1st day of the 8th month, 1122
01/08/1122

Ocean, as far as the eye can see in all directions. It’s a strange feeling for someone so used to having solid ground under their feet. There are no buildings, trees or landmasses, it’s just a big wet wobbly infinity. The constant turbulence was churning my stomach, but it’s been a week now, and the sickness seems to have subsided. Now the rocking and the sound of the waves is actually quite calming. Despite the fact I'm surrounded by the great and the good, it’s actually quite peaceful out here, and dare I say it, I may actually be starting to enjoy sailing…

22nd day of the 7th, 1122
22/07/1122

Pip’s ship sits in port, quite a bit larger than I had imagined for just the two of us… With the few remaining coins leftover from my pay, I visited some of the Franconian merchants, some even carried the Teutonian fashions from across the channel. I couldn’t help myself. I look like one of the natives! If not a bit larger... I sat in the Inn, staring at myself in the mirror. A hat perched atop my head with fur and feathers peacocking from its brim. Is ‘Skud’ who I really want to be? Is ‘Skud’ the name of a poet?

21 day of the Seventh month 1122
21/07/2022

You know, the more I’ve been thinking about it, the more it makes sense. I mean Leherin’s avatar told me directly it was the act of learning, of moving forward, that pleases them. And of course, it was the feast of Bacchus where I earned the title of Poet Laureate… Perhaps there is something in these gods. Mortis seemed cold and indifferent when I tried to speak to them, and surely Lorelai would reach out to me if they needed me to be in their domain? Perhaps it is time I embraced this? Perhaps it is time I made the most of these gifts? Perhaps it is time I became Teutonian.

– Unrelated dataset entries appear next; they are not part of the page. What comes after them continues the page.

Ubiquinone and other terpenoid-quinone biosynthesis in Escherichia coli 99 0672
Subsystem of AGORA2 Escherichia coli 99 0672, a genome-scale metabolic model of Escherichia coli 99 0672, version 2.01. It holds 28 reactions and 17 genes.

1. oxidoreductase (2OMMBOX), EC 1.14.13.-
   2-Octaprenyl-3-methyl-6-methoxy-1,4-benzoquinone + NADPH + O2 → H2O + NADP+ + 2-Octaprenyl-3-methyl-5-hydroxy-6-methoxy-1,4-benzoquinone  (cytosol)
   Genes: 1005421.3.739_16.peg

2. 3-demethylubiquinone-9 3-o-methyltransferase (DMQMT2), EC 2.1.1.64
   S-Adenosyl-L-methionine + 2-Octaprenyl-3-methyl-5-hydroxy-6-methoxy-1,4-benzoquinone ⇌ S-Adenosyl-L-homocysteine + Ubiquinone-8  (cytosol)
   Genes: 1005421.3.2964_11.peg or 1005421.3.2964_11.peg

3. S-adenosylmethione,2-demthylmenaquinone methyltransferase (menaquinone 7) (AMMQT72)
   S-Adenosyl-L-homocysteine + Menaquinol 7 + NADP+ → 2-Demethylmenaquinone 7 + S-Adenosyl-L-methionine + NADPH  (cytosol)

4. 1,4-dihydroxy-2-naphthoate polyprenyltransferase (DHNAOT7), EC 2.5.1.74
   2-Demethylmenaquinone 7 + CO2 + NADH + Diphosphate → 1,4-Dihydroxy-2-naphthoate + all-trans-Heptaprenyl diphosphate + NAD+  (cytosol)

5. 1,4-dihydroxy-2-naphthoate octaprenyltransferase (EC 2.5.1.74) (DHNAOPT)
   1,4-Dihydroxy-2-naphthoate + Phytyl diphosphate ⇌ CO2 + Demethylphylloquinone + H+ + Diphosphate  (cytosol)
   Genes: WP_001308187.1

6. 1,4-dihydroxy-2-naphthoate octaprenyltransferase (DHNAOT)
   1,4-Dihydroxy-2-naphthoate + all-trans-Octaprenyl diphosphate → 2-Demethylmenaquinone 8 + CO2 + H+ + Diphosphate  (cytosol)
   Genes: 1005421.3.4818.peg

7. S-adenosylmethione:2-demthylmenaquinone methyltransferase (menaquinone 8) (AMMQT8r)
   2-Demethylmenaquinone 8 + S-Adenosyl-L-methionine ⇌ S-Adenosyl-L-homocysteine + H+ + Menaquinone 8  (cytosol)
   Genes: 1005421.3.4692.peg

8. 1,4-dihydroxy-2-naphthoate octaprenyltransferase (DHNAOT4), EC 2.5.1.74
   1,4-Dihydroxy-2-naphthoate + H+ + all-trans-Octaprenyl diphosphate → 2-Demethylmenaquinol 8 + CO2 + Diphosphate  (cytosol)
   Genes: WP_001308187.1

9. S-adenosylmethione:2-demthylmenaquinole methyltransferase (menaquinone 8) (AMMQLT8), EC 2.1.1.163
   2-Demethylmenaquinol 8 + S-Adenosyl-L-methionine → S-Adenosyl-L-homocysteine + H+ + Menaquinol 8  (cytosol)

10. 3-Dimethylubiquinonol 3-methyltransferase (DMQMT), EC 2.1.1.64
   2-Octaprenyl-3-methyl-5-hydroxy-6-methoxy-1,4-benzoquinol + S-Adenosyl-L-methionine → S-Adenosyl-L-homocysteine + H+ + Ubiquinol-8  (cytosol)

11. 2-octaprenyl-6-hydroxyphenol methylase (OHPHM), EC 2.1.1.222, 2.1.1.64
   2-Octaprenyl-6-hydroxyphenol + S-Adenosyl-L-methionine → 2-Octaprenyl-6-methoxyphenol + S-Adenosyl-L-homocysteine + H+  (cytosol)
   Genes: 1005421.3.2964_11.peg or 1005421.3.2964_11.peg

12. 2-octaprenyl-6-methoxyphenol hydroxylase (2OMPHH), EC 1.14.13.-
   2-Octaprenyl-6-methoxyphenol + O2 → 2-Octaprenyl-6-methoxy-1,4-benzoquinone + H2O  (cytosol)
   Genes: 1005421.3.3668.peg

13. 2-octaprenyl-6-methoxyphenol hydroxylase (anaerobic) (OMPHHX3), EC 1.14.13.-
   2-Octaprenyl-6-methoxyphenol + 2 ATP + 3 H2O + NAD+ → 2-Octaprenyl-6-methoxy-1,4-benzoquinol + 2 ADP + 3 H+ + NADH + 2 phosphate  (cytosol)

14. 2-Octaprenyl-6-methoxy-benzoquinol methylase (OMBZLM), EC 2.1.1.201
   2-Octaprenyl-6-methoxy-1,4-benzoquinol + S-Adenosyl-L-methionine → 2-Octaprenyl-3-methyl-6-methoxy- 1,4-benzoquinol + S-Adenosyl-L-homocysteine + H+  (cytosol)

15. 2-Octaprenyl-3-methyl-6-methoxy-1,4-benzoquinol hydroxylase (anaerobic) (OMMBLHX3), EC 1.14.13.-
   2-Octaprenyl-3-methyl-6-methoxy- 1,4-benzoquinol + 2 ATP + 3 H2O + NAD+ → 2-Octaprenyl-3-methyl-5-hydroxy-6-methoxy-1,4-benzoquinol + 2 ADP + 3 H+ + NADH + 2 phosphate  (cytosol)

16. Chorismate pyruvate lyase (CHRPL), EC 4.1.3.40
   chorismate → 4-hydroxybenzoate + Pyruvate  (cytosol)
   Genes: 1005421.3.4954_1.peg

17. Hydroxybenzoate octaprenyltransferase (HBZOPT), EC 2.5.1.39
   4-hydroxybenzoate + all-trans-Octaprenyl diphosphate → 3-Octaprenyl-4-hydroxybenzoate + Diphosphate  (cytosol)
   Genes: 1005421.3.4955_4.peg

18. Octaprenyl-hydroxybenzoate decarboxylase (OPHBDC), EC 4.1.1.-
   3-Octaprenyl-4-hydroxybenzoate + H+ → 2-Octaprenylphenol + CO2  (cytosol)
   Genes: 1005421.3.4700_6.peg

19. 2-Octaprenylphenol hydroxylase (anaerobic) (OPHHX3)
   2-Octaprenylphenol + 2 ATP + 3 H2O + NAD+ → 2-Octaprenyl-6-hydroxyphenol + 2 ADP + 3 H+ + NADH + 2 phosphate  (cytosol)

20. 2 succinyl 6 hydroxy 2 4 cyclohexadiene 1 carboxylate synthase (2S6HCC), EC 4.2.99.20, 2.2.1.9
   2-Oxoglutarate + H+ + Isochorismate ⇌ 2-Succinyl-6-hydroxy-2,4-cyclohexadiene-1-carboxylate + CO2 + Pyruvate  (cytosol)

21. O-succinylbenzoate-CoA synthase (SUCBZS), EC 4.2.1.-
   2-Succinyl-6-hydroxy-2,4-cyclohexadiene-1-carboxylate → H2O + o-Succinylbenzoate  (cytosol)
   Genes: 1005421.3.2999.peg

22. o-succinylbenzoate-CoA ligase (SUCBZL), EC 6.2.1.26
   ATP + CoA + o-Succinylbenzoate → AMP + Diphosphate + O-Succinylbenzoyl-CoA  (cytosol)
   Genes: 1005421.3.2998.peg

23. 1,4-dihydroxy-2-naphthoyl-CoA synthase (DHNAS)
   H+ + O-Succinylbenzoyl-CoA → 1,4-Dihydroxy-2-naphthoyl-CoA + H2O  (cytosol)
   Genes: BD83_RS11100

24. 1,4-dihydroxy-2-naphthoyl-CoA hydrolase (NCOAH)
   1,4-Dihydroxy-2-naphthoyl-CoA + H2O → CoA + 1,4-Dihydroxy-2-naphthoate + H+  (cytosol)
   Genes: 1005421.3.2172.peg

25. naphthoate synthase (NPHS), EC 4.1.3.36
   O-Succinylbenzoyl-CoA → CoA + 1,4-Dihydroxy-2-naphthoate  (cytosol)
   Genes: 1005421.3.3000.peg

26. isochorismate synthase (ICHORS), EC 5.4.99.6
   chorismate ⇌ Isochorismate  (cytosol)
   Genes: 1005421.3.3003.peg

27. 2-succinyl-5-enolpyruvyl-6-hydroxy-3-cyclohexene-1-carboxylic-acid synthase (SEPHCHS), EC 2.2.1.9
   2-Oxoglutarate + H+ + Isochorismate → 2-Succinyl-5-enolpyruvyl-6-hydroxy-3-cyclohexene-1-carboxylate + CO2  (cytosol)
   Genes: 1005421.3.3002.peg

28. 2-succinyl-6-hydroxy-2,4-cyclohexadiene-1-carboxylate synthase (SHCHCS3), EC 4.2.99.20
   2-Succinyl-5-enolpyruvyl-6-hydroxy-3-cyclohexene-1-carboxylate → 2-Succinyl-6-hydroxy-2,4-cyclohexadiene-1-carboxylate + Pyruvate  (cytosol)
   Genes: 1005421.3.3001.peg

Genes: 1005421.3.739_16.peg, 1005421.3.3668.peg, 1005421.3.4692.peg, 1005421.3.4954_1.peg, WP_001308187.1, 1005421.3.4818.peg, BD83_RS11100, 1005421.3.2964_11.peg, 1005421.3.4955_4.peg, 1005421.3.3003.peg, 1005421.3.2172.peg, 1005421.3.3000.peg, 1005421.3.4700_6.peg, 1005421.3.3002.peg, 1005421.3.3001.peg, 1005421.3.2998.peg, 1005421.3.2999.peg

20th day of the 7th month 1122
20/07/1122

I received an invitation from Captain Pip to travel together to the Steppe lands, perhaps some time at sea will keep my mind busy… perhaps terrified would be a better way to put it. You and me both know that the last time I was on a boat was when it all came crashing down around me, that Ealdorman idiot… But you know, it’s like the Synod said, perhaps it’s time to embrace what life has to offer rather than live in fear of my past? Pip is rather nice after all. Perhaps she has cake.